** Opening Data for the task block **

Organism: Homo sapiens
Type: enzyme
Location: Membrane; Multi-pass membrane protein (Potential)
General function: Involved in potassium channel activity
Specific function: pH-dependent, voltage-insensitive, background potassium channel protein. Rectification direction results from potassium ion concentration on either side of the membrane. Acts as an outward rectifier when external potassium concentration is low. When external potassium concentration is high, current is inward
Domains: Ion_trans_2 (PF07885)

## Associated metabolites
Doxapram (PMID 17227289, 7617294, 1667613); Trifluoroacetic acid (PMID 20519544, 20217349)

## Gene Ontology
Component: membrane; membrane part; intrinsic to membrane; integral to membrane; cell part
Function: transmembrane transporter activity; substrate-specific transmembrane transporter activity; ion transmembrane transporter activity; ion channel activity; cation channel activity; potassium channel activity; transporter activity
Process: establishment of localization; transport; potassium ion transport; monovalent inorganic cation transport; cation transport; ion transport

## References
PMID 9312005, PMID 10748056, PMID 10321245, PMID 11680614

Protein: Potassium channel subfamily K member 3 (gene KCNK3, UniProt O14649, HMDBP02035, locus 2p23); also called Acid-sensitive potassium channel protein TASK-1, TWIK-related acid-sensitive K(+) channel 1, Two pore K(+) channel KT3.1, Two pore potassium channel KT3.1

** Closing Data for the task block **

▶ What to produce
From the entries above, show each line that includes the string "PMID".

▶ Completed task
Doxapram (PMID 17227289, 7617294, 1667613); Trifluoroacetic acid (PMID 20519544, 20217349)
PMID 9312005, PMID 10748056, PMID 10321245, PMID 11680614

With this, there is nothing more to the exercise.